Agriculture Minister Robert Persaud has announced that the financial records of Project Gold facility at Enmore, East Coast Demerara will be available this week on Guyana Sugar Corporation’s website for review and audit by interested parties.
The comments were made after the auditor general, in accordance with the law, blocked an offer by GuySuCo to Chartered Accountant Christopher Ram to facilitate an audit.
“Notwithstanding the advice of the auditor general – the law is the law and we have to respect that, only the auditor general can give anyone permission to conduct an audit – I’m saying, starting this week, GuySuCo will be putting on its website all the records of the Enmore packaging plant for anyone to review and audit or to look at what they want,” Persaud stated. “It is in our interest as a government and also in the interest of the people of Guyana that we ensure that the corporation has the highest level of accountability and highest level internal efficiency.”
According to Persaud, government has a strong and committed policy for openness, since more awareness on the project augurs well for the future of the industry.
The entire ordeal stemmed from a letter Ram wrote to the editor, which was published on May 17 in the Kaieteur News, questioning the cost of the US$12.5 million project, which involved, among other activities, construction of the packaging plant and upgrade of the existing Enmore factory. Indian contractor, Surrendra Engineering Incorporated executed the project, and the plant was commissioned on May 9, 2011.
Ram, in his letter, pointed out that Kenya’s largest sugar miller, Mumias Sugar Company (MSC), built at a cost of US$3 million a new 11-machine, state-of-the-art packaging plant with a daily capacity of 700 tonnes of sugar.
In response, Minister Persaud threw out a challenge to open up GuySuCo for a forensic audit of Project Gold. Ram and Kaieteur News’ publisher Glenn Lall subsequently took up the offer, with Lall stating his willingness to fund the activity and Ram doing the audit.
“There is nothing to hide; there is absolutely nothing to hide in this regard,” the agriculture minister declared on Sunday.
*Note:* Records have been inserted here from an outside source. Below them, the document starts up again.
# TTF1 (transcription termination factor 1)

Organism: Homo sapiens
Source: ChEA3 tissue library, cervix
Content: genes co-expressed with the factor in samples of this tissue

Co-expressed genes (300):
ESF1 ABRAXAS2 SSB ZC3H15 SREK1IP1 PUM3 ING3 GNL2 POLR2K DYNLL1 DNAJC8 TFAM TPRKB PSMA4 NDUFB6 TRMT10C ZNF684 CWC22 TAF9 SNW1 SDHAF2 SNRPB2 PSMD7 RSL24D1 RNF20
C11orf58 HSBP1 MAPK1IP1L SSBP1 ENY2 TXNDC17 PSMD10 RPF2 NDUFA5 POLE4 SAP18 ATP5PO MAP1LC3B2 TRMO ACOT13 PHAX BCCIP ATP5PB FKBP3 SNX2 UBE2V2 GTF3C6 RBIS PFDN1 MRPS17
ZCCHC10 RP4-612B15.2 TIMM8B CCDC59 C8orf76 THYN1 ALG5 TTC9C PSMA2 ATP5F1E NSMCE1 PSMB1 PSMA6 LSM5 SLC4A1AP FAAP24 AGA SEC62 C1D UBL5 APOC4-APOC2 GON7 FAXC RPL35P2 AIMP1
RPL24 PRLHR NOL7 UBE2N TRIP4 SEC61B UQCR10 ATP5MG NDUFA6 MRPL22 ACTR6 TMA16 CDC40 RPL36AL EMC2 VPS26A MT1F RP11-492M23.2 PPP2R3C MYL12B ZCCHC17 COMMD10 PARK7 RPL21P65 COXFA4
OSBPL11 NACA4P DAD1 ACP1 NSL1 POMP SEC61G TTC1 RPL19P21 SUPT3H SPP1 CFAP68 SLIRP HMGB2 CTCF TRMT6 ARL13B NIPSNAP3A NDUFAF1 COX14 SEM1 SPRYD7 MYNN HCST RPL17-C18orf32
GTF2F2 NSMCE2 DLEU7 UBE2A METTL5 NGDN RP11-1035H13.3 RTF2 CEBPZ RP11-134F2.7 ATP6V1G1 RP11-466F5.9 FAM204A NRBF2 NBN TEFM HAUS1 PRPF38A GTF2IP11 THOC7 AC009413.2 RP11-452K12.6 TIPIN NACA2 APOC1
ARPC3 RNASEK-C17orf49 RPL31P11 SUPT4H1 RBX1 CACYBP MRPL14 RP11-345K20.2 MRPS14 PINX1 RPS12 RP11-244J10.1 SCFD1 ORMDL2 CEP63 PRXL2C PBDC1 ARSK NDUFS4 BOLA2 RP11-864N7.2 METTL18 MED31 SARNP RALA
ARHGAP18 NPC2 NDUFAF4 ATP5PF LAMTOR3 EIF1AX PNRC2 ATG3 SNHG33 SUMO1 REEP5 PSMA3 SUB1 RPL17 MTND4P12 ATP6V1H NDUFB8 GTF2B SYF2 ANKRD12 RPS23 UTP23 NDUFA12 RPL34 RHBG
SRP54 PDCL MRPL44 RP11-179H18.5 FXN CPVL HNMT MRPL47 TIFA RP11-325P15.2 AC005534.6 PPP1R7 TCHP TMEM156 SKP1 CDK7 MTRNR2L13 BTF3L4 ABRACL RPL36A-HNRNPH2 NECAP2 IRF2 EMC4 PPIL4 LYN
NDUFB9 RP11-7F17.1 ECHDC1 RPS4XP22 RP11-288E14.2 AC009245.3 GIMAP1 FOLR2 RAB2A LYRM1 ANXA5 TMX1 SH3BGRL3 RP11-730A19.5 C11orf98 PSMA5 RNF111 ZNF438 THUMPD2 MFAP1 CSTB BCAS2 CTC-260F20.3 DERL2 RPL21P33
CTBP2 NDUFAB1 ECD MRPL27 ARMCX7P TRIP11 PET100 METTL14 DDX18 RP11-48B14.1 COPS9 CNTRL RP11-144L1.8 HSPD1P1 BLOC1S2 LSM6 SEC23B UQCRB ATP5ME PSMG2 COX17 ARL6IP1 SDHAF3 F2RL2 FRG1CP
GALNT4 RP11-314A20.1 AC069542.1 CSTF1 DNAJA1 FUNDC1 ELOCP33 RP1-182O16.1 RIOK2 RNF7 CNIH4 BTF3 LAMTOR5 HMGB1P5 AC005262.4 RPL32P34 RPL24P2 RNF181 ZMYND15 AC008753.3 SMIM20 DECR1 ELP4 GLA ASPHD2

He was addressing sugar workers of the closed Diamond Estate when he made the remarks. Persaud explained to the severed employees that GuySuCo has had its share of problems, but he is adamant they are being overcome. He assured the workers, who were offered employment at the LBI estate, that sugar in Guyana has a bright future under the People’s Progressive Party/Civic (PPP/C) administration.
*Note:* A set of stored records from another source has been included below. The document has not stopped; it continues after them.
# membrane part (part 2 of 2)

Organism: Homo sapiens
Source: Harmonizome dataset COMPARTMENTS Text-mining Protein Localization Evidence Scores
Set type: cellular component
Association: protein-cellular component associations from automated text-mining of biomedical literature
Measurement: association by text-mining

Any constituent part of a membrane, a double layer of lipid molecules that encloses all cells, and, in eukaryotes, many organelles; may be a single or double lipid bilayer; also includes associated proteins. (Gene Ontology, GO_0044425)

Genes, continued:
ORMDL2 HOXD3 LAMA3 WDR26 USP8 ITSN2 BATF2 COQ4 VIT SSR2 AIP MIPEP IRS4 MIR27B RAB34 NEB RCE1 GRM4 APOOL GNAO1 ITGA9 PREX2 NUP43 AARS2 DEDD
CELA2A DDX56 HYOU1 DNAJC11 GNG3 SRPX AGAP2 LRRC7 KCTD12 PDE3B STT3B RASGRF1 CHL1 TRIM47 STON1 PNMA2 NRXN3 COL4A3 PURB SHC2 MYOT ZFYVE1 FLAD1 BPIFA1 COPZ2
DLX5 CEBPZ CGB1 MTG1 BMX NISCH CCDC88C CMTM7 SPTBN4 PCLO ITCH ARHGEF9 PRB1 SFTPA1 CSTA OPRK1 SEC23B ST8SIA6 RACGAP1 GPR68 SPRY4 SLPI PLEKHA6 COX6C CREG1
CHRDL1 C1QTNF5 SAR1B RTP4 APOO SEC31B KRT32 RASSF1 GNAI3 LAMTOR4 HYI KRT35 SLC38A1 DRP2 UGT8 TLN1 GNG10 DOK4 PLCH1 CACNB4 AP3D1 SHF ORMDL1 IGHV3-9 LPIN3
NOL9 LAD1 SHPK NRK RD3 DVL3 BLOC1S6 TMLHE GLDC PEX11B S1PR5 ALS2 SLURP1 LAMC2 COL6A1 DOK7 AGPAT4 ASAP1 BPI PIK3R6 HACD1 FSD1 SGIP1 IGFBP1 C19orf48P
RHOT1 AP1S2 GNA14 KCNH3 REM1 GLP2R RBM41 TPRKB BCL2A1 SERP1 AP3S1 RGS22 EPN3 C4B IGLL5 ARFGAP3 SOX5 ADORA2B KPNB1 MAFF RGPD5 RGPD6 CLSTN1 NHS IL18RAP
TRAM2 TAL1 PAQR9 IFNLR1 HYAL1 HAO1 AHRR CLSTN2 HAO2 MASP2 TTC1 C1QB IGH TPP2 ST6GALNAC5 IGHG1 PI4K2A PTBP1 IFNL3 HPD AK7 CYTH3 TRO CFHR5 FSTL1
GCM2 CACNA2D3 FBN1 DCP1B MLLT10 RARRES2 BICD2 CARTPT NALCN BEST3 CDH9 DOK2 NTN3 ENAM CLK2 ANGPTL6 TBC1D24 SPRY2 GPX7 ENSA MIA MTX1 ZBTB48 ADAMTS2 SPATA21
UNC13D S1PR3 EGOT GRIN2C NEDD9 SEC24A MRPL40 DDX1 CFHR3 COX6A1 GAB1 LAMTOR5 IRAG2 ASRGL1 PCMT1 ITGA8 WDFY1 RAP2A STATH COPB1 LYPD3 KRT86 BSN SENP1 IGHV1-2
DDX5 ARFRP1 KRT75 CDC42EP4 TULP2 ARFIP1 GLYR1 CHCHD6 STAP2 PAFAH1B3 SON PPOX CCN1 STPG1 COPG2 BMPER TRIM32 STAM2 PLCB4 LMNB1 UBASH3A BOLL FBN2 RAB3B SPC25
GLRA3 ID4 MTX2 EPN2 CADM2 CNNM2 RPL23 GPR4 EYA2 PACSIN1 RNF216 IRF2 CACNA2D2 CDC123 SLC5A4 AP2A1 FCRL5 FUT8 NME1 GNG11 DCTN4 GFM2 EXOC6 HNRNPDL RTN4IP1
BRD8 LIN7C ERP27 HPS1 INCA1 GSG1L OR51E2 SLC52A1 IFT52 SOST APC2 SRSF9 FERMT3 ACBD6 COX18 ALDH3A2 PXDN PSD UBC ARR3 CCL7 SULT2A1 PGA3 PGA4 DOK5
SFN CLEC19A SCYL1 ACAP1 ESX1 HCRT ALG13 PAQR6 CHCHD10 ADHFE1 SNX21 MAP4K2 OPN5 NODAL NMRK2 TIMM13 CPSF3 KPNA4 IL12RB1 COX6B1 FCN1 GIT1 DBNL C8G SLC25A6
CALD1 HNRNPA1 GIPC2 UQCR11 CHMP7 TBXAS1 CKAP5 PCTP CTSH SLC9A8 SCGB2A2 ALDH18A1 PHPT1 PDE4B SPACA1 MAP3K12 POU2AF1 AGPAT3 COPZ1 SUCLA2 LCP1 IFNL2 DENND1C EDEM1 CHRNG
TP63 CTPS1 CCDC83 SMAP2 CNST ELAPOR2 UBXN11 PTGER3 EXOC5 BCL11B INPP5B RHEBL1 MAF NMT1 KCNAB1 MAP4K1 ALG3 GNAI1 KCNJ14 E2F8 MTFR1 SLC35F1 EGR3 MAP3K13 YARS2
SNX18 LRCH4 DGKZ IPO11 GREM1 NADK PRAMEF12 BMP8B RAB2A LFNG GALNT15 BAIAP2L2 XIRP1 BBS2 OGFR CTU1 GRIK4 BICC1 CTNNAL1 SSR4 GPR107 UBR1 FMOD DNAJC5 COQ7
TBX21 KRT13 PTGER1 SLC5A3 B3GNT6 LHPP DOK3 PLPP6 ENY2 PSMD8 SLC22A4 PLTP DOCK8 ALG1 CDH15 NPAP1 PMM1 GLRX GPR6 AP2A2 NEUROG1 IMPG2 CAPRIN2 ATP2B4 ATF6B
LHB PDCD1LG2 CYSLTR2 DNM3 RAB22A SWAP70 ZCCHC7 SARNP PLCE1 S100B VIPR2 CYP21A2 CACNG2 ARL2 SERPINA6 MRPS16 CEP55 ATP5IF1 STX10 CNTN4 TREML1 EDEM2 ZBTB2 GPR19 PKD1L3
PAGE5 ERO1A HECA IL23A CLNS1A CDH7 LIMA1 NDUFB4 APLNR USO1 XIRP2 SPTLC3 PUS1 RMND1 TCAP PPARGC1B NRXN2 CABP1 MAFB BACH2 SNX30 ELL COG6 ARSA GDF10
DHRS7C NDST3 POLDIP3 PRELID1 PAK4 SEC23A SFTA2 VPS16 MYO1D SRP9P1 SRP9 NAPG DACT2 EPHX1 DDX10 EML1 CDH19 KLHL2 CALU PATZ1 COTL1 DENND5A SLC39A10 IGHE CCL11
TMEM11 DTNBP1 PRSS12 HOOK1 KIF5A AOX1 BLID DNAJC13 ATP6V1B2 CCDC62 STX12 MIR217 MYLIP ANKS3 ZPBP PLAGL1 TBC1D10C SLC47A2 TTYH3 PAX4 SLC25A4 SIX2 SKI SLC25A22 TRGV7
TRGV3 ATP13A4 NFYB PBX3 SNX15 AANAT TOM1L2 UBAP1 PCSK1N HECW1 IMMP1L ARCN1 GIT2 BLVRB CDH3 CAVIN4 ZNF639 UNC13C CLEC11A SHE IGKV1-17 PSMG1 ZBTB3 COX6B2 TRBV9
VPS33B GPX2 NT5C3A ZMYM5 TACSTD2 FPGT MRPS22 ADAMTS13 FTO CLTCL1 SIGIRR BBS5 KRT31 RALGDS IGFBP2 YIF1A PDK4 KDSR RCN2 SLC7A14 ARHGEF17 LMBR1 ITLN1 ERC2 MDFI
NAB2 RAB31 UGT2B28 GPR15 HOXD9 PPM1L GPD1L RCVRN CC2D1A STRN MLN FASTKD3 ADAM21 MYO7A UGT2B7 ABCC11 IGF2BP2 CNKSR2 RCN3 SEC16A FABP5 GNL1 ZNF787 CLSTN3 COA6
ATP4B FKBP4 ADAR IL27RA HOXC6 DMAC2L EMCN SLCO1A2 BMP10 FASTKD1 HTR2A MIXL1 TIAL1 CENPF EPX RANBP3 SDCBP COX8C KAZN SEC31A IFT20 NVL CKB CDK19 PIK3C2B
ANKS6 YOD1 SETD7 SH3BP4 TK2 RNF123 MKI67 GSX1 POMZP3 RAB7A PIGO CFAP410 DLG3 NDN CSF2RB ENPP7 LRPPRC MPDZ JAKMIP3 ADTRP PRKG2 OTC PPFIA1 ROM1 WBP1L
NCDN ANKRD27 ARV1 HAUS3 ADCY5 MS4A2 MAP2K3 CEP290 IGLV7-43 CEL CD8B2 RNASE13 PGP HMG20B VPS18 ZBTB17 WASF1 PSMB10 TECR CCR9 PI4KA CD109 HOXA9 POM121L7P ERI1
APBA2 BBS9 KLC2 PIGW KIF5C PGS1 AGFG1 LAMA5 BBS12 GADD45A GSAP RAB11FIP1 UBE2D4 TRAPPC2 POMK SLC30A5 SRP14 RAB21 RASA4 AGK HLA-DQB1 CLVS1 XPO5 SYBU THEMIS
RANGRF ASMT VAMP7 TPMT SV2B MIA2 CCNF KPNA7 H2BC6 H2BC8 H2BC10 SSTR5 RRAGC CAND2 CRADD PRDX2 SVIP SLC25A51 WWP1 JAML PTCD2 PPP1R9B CNTN5 PLEKHF1 ALDH3A1
RAP1GAP AIFM2 ARHGEF3 MAPKAPK5 PRKRA SP100 SRCIN1 COX16 C1orf167 GABBR2 SHD ARAP1 CNGB1 PSG1 KIF16B PLAC1 HCN3 RNH1 MTERF1 VPS45 ADCK2 KRTAP1-3 MIR3187 HERC3 CDH18
IQGAP2 PGM2L1 GLCE HRC FASTKD2 AXIN2 GMPPB COQ8B MICOS10 GALNT8 SMPD3 SPATA19 UBE2E1 YWHAZ KCNQ4 GPC6 PLCH2 ACSS1 CYP17A1 KIF3A MTRFR ERCC6 YARS1 NADK2 CDS1
APBB2 HIBCH RIMS1 COA3 KRT16 SRY CDK11A PTCD1 SEPTIN9 CETP COL4A2 B9D1 MYO10 VNN2 KCNK6 RAB12 MIA3 VIPAS39 UNC119B CIB3 FBXO44 ARL13B SFTPD TRAPPC3 MYO5C
CARS2 LBP NDUFB1 ISM1 PLIN4 CD101 PLA2G4D TRIM9 ARL6 CIB4 NAT8 RNF5 IL9 PANX3 BRI3BP ACBD3 TNPO2 DHH MR1 NRGN HERPUD1 RPS27A RPL30 DCAF12 BBS7
KLF11 TCTN1 PIGG PNPT1 LHX4 SEMA3D INMT IGHV4-34 PSMA8 KRTAP1-1 TBC1D4 RPS11 SAMD1 PPID PRSS30P MRPL47 NFYA UBB LYNX1 HSPA1B TBC1D32 FMNL1 RDH5 CHURC1 CIDEC
SLC17A4 RBBP9 TMEM231 GNL2 ATXN2 SOS2 PVALB SORD SRA1 CACNA1E GHSR MOB4 CYP11B2 SLC5A10 ACSL3 PRPS2 ADPRH PSD4 GLUD2 LMBRD1 ERLEC1 BDP1 DOC2B VPS33A ACAP2
SHANK3 LIMK1 CABP5 SLC22A16 CDO1 GALK1 DTX1 ME3 FOXRED1 BIK GLTP KLC3 ERC1 HIF3A PPP3R2 SOX3 CEACAM5 CC2D2A EPHX2 ZDHHC23 RHOA VPS8 RAB11FIP4 PROKR2 HSD3B2
SLC5A9 RAB27B PLIN5 WHAMM LHX2 PRPS1 OPN4 NUDT10 CLEC7A FBP2 MYL1 COMP CDC42SE2 PEA15 CHRND CCDC112 ARC CACNG1 COX19 OVGP1 MEX3C FOXE1 MAGEA4 NAPEPLD PRKCQ
DENND3 IL23R UVRAG CNP SLC4A7 GSS DCK TEC RPL23A CES1 APPBP2 PBK OAZ1 RILPL1 NDUFB7 SSTR3 BIN2 INPP5A SNX33 MPPE1 OLFML3 TWNK SPIC LRRN3 ANXA11
RNF170 MIR21 TRBJ2-5 COL4A1 IMPACT ATP6V1E1 METTL13 CIB2 KIF21A CHKB CCDC34 PMPCB FOLR3 TCTN2 TFPT CAMK2N2 CRLF1 MRPL33 MTNR1A NDST4 HCAR1 EI24 DMKN SPP2 AAGAB
MST1R AGRN DNPH1 PLA2G5 GAN TUSC2 CCDC33 IFI30 PSD3 NKX2-5 MARCHF4 BATF3 FRYL LRRC25 REEP2 HOMER1 AHNAK2 HSD17B10 MAP1B CERS4 PISD IQSEC1 PMPCA HAX1 HACD2
BRSK2 TXNDC12 AJAP1 FOXF2 DEGS2 ARFGEF1 KAAG1 MESD CSNK2B COG1 TRAPPC4 PRR7 HIVEP3 PRSS58 CFC1 ERF INPP5J AKAP7 BDH1 KIRREL2 SSH2 PKP3 SSH3 CBR1 ODAPH
RIPOR2 FIP1L1 FYRD1 VPS11 PAEP SIRT4 TENT4A PRKACB ART1 DNAJC3 OCIAD1 POFUT3 HOXA5 USP16 IL33R DPM2 OR6B2 NECAP2 ABHD12B MEF2C ISG15 SLC32A1 TNNT2 C1GALT1C1 ALG5
TRNAU1AP ZNRF4 OAT SHOC2 SHC4 TSHB PURG TIMM8A LRRC38 ITGB1BP1 ATP5PB MAN2A2 CLPB SLC38A2 SNX8 TRMT61B PDZK1IP1 RPE UPP1 LZTS1 OS9 FOXH1 RPS13 SCRN1 MICOS13
VPREB3 PIP5KL1 TMEM109 POFUT4 MFAP5 BAALC DLGAP1 FHIP1B MAP3K8 NAA10 AP4E1 ACAA2 ATP5PD ACO1 SEPTIN7 TMEM106B AZIN1 SLC27A5 PALM CYP7A1 IL32 RBKS PADI3 AUP1 AGTR2
XRCC6 SSX4 SSX4B DTNA GJD4 SEC16B PRKCH MBD5 WDR83 CAPN8 HPS4 SRP68 MAD1L1 MYL2 IL12B NKX2-3 POGK CTSG HCLS1 CDIP1 SLCO4C1 LRRC59 BBS1 RNGTT SRD5A2
ZBTB46 FBLN5 ARL3 AMY2A CYP2W1 STMN2 S100A5 KLF13 IL13RA2 NMNAT1 L2HGDH PSMA4 NGLY1 TBX22 ACTBL2 ZNF77 SPG11 LAMTOR3 CH25H RAB28 RAB20 XPO6 FYTTD1 HEPACAM ASAP3
IFNL1 ERMARD TLL1 NOL3 MYO1E SNX10 MITD1 RNF180 SYS1 VPS26C TIPARP BBS10 ARHGAP44 REEP6 LPIN1 SSH1 C1GALT1 TIAM1 FKBP9 TCN1 RETNLB SHBG GLRB CPLX3 SPSB1
MYO1C MYF5 CT45A1 TRAPPC8 MIR214 BAG2 SUMO2 DAPP1 OSBPL3 IL17F GPC4 HNRNPUL1 PIP5K1B MAGEA3 MYO9B CRY2 ERBIN ATP6V1B1 TAAR1 NUP42 FKBP6 PRSS21 AGFG2 PIP5K1A S100A1
PDE4C EMILIN1 FKBP7 SLC35G1 FKBP3 PAQR3 PUS3 HACE1 UBE2T LIPI SLC38A5 NPM1 MPDU1 CHD4 UQCC3 TMEM129 PXT1 SLA FGF14 ESPN SIM2 TIA1 SENP2 WASHC2C NOTUM
ADCYAP1R1 PAX3 ANKRD13C HADHB GZMH SLC9A9 CD274 PRCC TTYH1 CLCN7 SLC17A1 LEAP2 SLC6A18 ASAP2 FHOD1 ABO STAU1 HESX1 ART5 SMURF2 KLF2 COQ5 LAMTOR1 RILP RBPJL
EXT2 CLEC16A WDR36 HNMT LIPF UBXN8 OXT UBD CRISP1 ADGRG2 ADGRG6 FBXL4 DNAJA2 HOXB3 RHEB TMEM190 ARHGEF7 PTPN23 RNF126 RPAIN UBQLN3 SLC22A1 HELB MAPK10 ICOS
ZDHHC19 GPSM2 SNORA29 TM7SF2 RAB38 FAT4 CTSE OAS1 MYF6 CETN1 STK16 JAM2 PLA2G4E UBE2W VEZF1 PER3 GTF3C5 ASTE1 TRA2B TFDP3 GTF2B MINDY3 TULP3 ENTPD5 LRRFIP2
MN1 MYBL1 MYOM3 SPACA4 HOOK2 REST OSBPL1A OSMR CLCN4 DYNC1I2 CAMTA1 ANKRD11 PRELP UFSP2 LAMTOR2 WNT9B KCNJ16 ESCO2 SPMAP2 NLRP2 PPP3R1 POLR3GL SCAMP2 COPG1 AVIL
WDFY2 LMO1 SLC1A4 STXBP5L CDK13 TSPAN17 TSPAN9 TFB2M PSAP EMILIN2 MRPS27 JUNB CFAP70 CHRNB1 PGAP6 COLEC11 TNP1 ELMO1 ARHGAP32 TMT1A KRT20 RAB4B ME1 SLC9A5 VPS41
AKAP11 TRHDE DBI PELI1 ZNF384 DNAJC10 SPI1 PLBD2 MLPH TMEM33 CORO1A NME7 C3orf18 ALDH1L2 SMUG1 FKBP10 NUB1 SELENON WDR72 LAIR2 PDP1 BASP1 MSR1 HCFC1 UBE2D2
POLR2C PRPH2 SBF1 DDI1 PNKD MAZ TCEA2 IL9R PTTG1IP PFAS HMGCL RAB11B MICAL1 LYPLA1 PPP1R8 SPHK2 ELMO3 NLRC5 BRCA2 DPYSL2 APLF UBE2N PCDH19 IKZF3 EXT1
TIMM17B HOOK3 ARHGEF18 SLC15A3 RPL22 COG8 BROX FGD3 GATB IL18R1 COX7A2 TYRL QPCT ANKRD50 PARD3 INSM1 GRIP2 SNUPN EDDM3B FREM1 FAH BEND3 REEP4 RCC1 ZFP36L1
LEO1 RARA RRAGB IPO5 SLC16A5 PGAM2 IGSF8 FADS1 ACSS2 SNED1 TKT HDAC5 WBP11 PHTF1 GEMIN7 SRRM1 TSPAN14 SIRT7 AP4B1 ACAA1 GAS7 CSF3 C4BPA GRK6 PITPNC1
CC2D1B WASHC5 RELB PMM2 PBX1 LRSAM1 TRIAP1 ILKAP GK MACO1 HOXC8 BTD CLGN NAALADL1 SPINK2 RNF111 TRMT61A PRAME ISG20 SH2D5 VCY VCY1B PRKCSH PDE7B UBA1
FEZ1 RNF19B CLK1 PPCS CELA3B BUB3 SKIC2 CRBN ARHGEF19 PEX12 NMS RFK RECK LMNB2 CHIA ATAD3A CSH1 PPP1R9A AP3B2 CNR2 CHSY3 SLC22A3 DNAJC7 MYOZ1 IL21R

The new Enmore facility has the capacity to produce 40,000 tonnes initially, moving upwards to 80,000 tonnes in later years. Prior to the plant, GuySuCo’s production of packaged sugar was approximately 8000 tonnes per annum. GuySuCo expects that the new Enmore plant would significantly transform sugar production in Guyana, expanding its market share for the packaged commodity, which already enjoys a favourable price internationally. The plant was built with financial help from the European Union (EU) as part of its support to the Guyana Sugar Action Plan in response to the reform of Europe’s agricultural policy. The reform resulted in Guyana losing billions of dollars in revenue annually since 2007.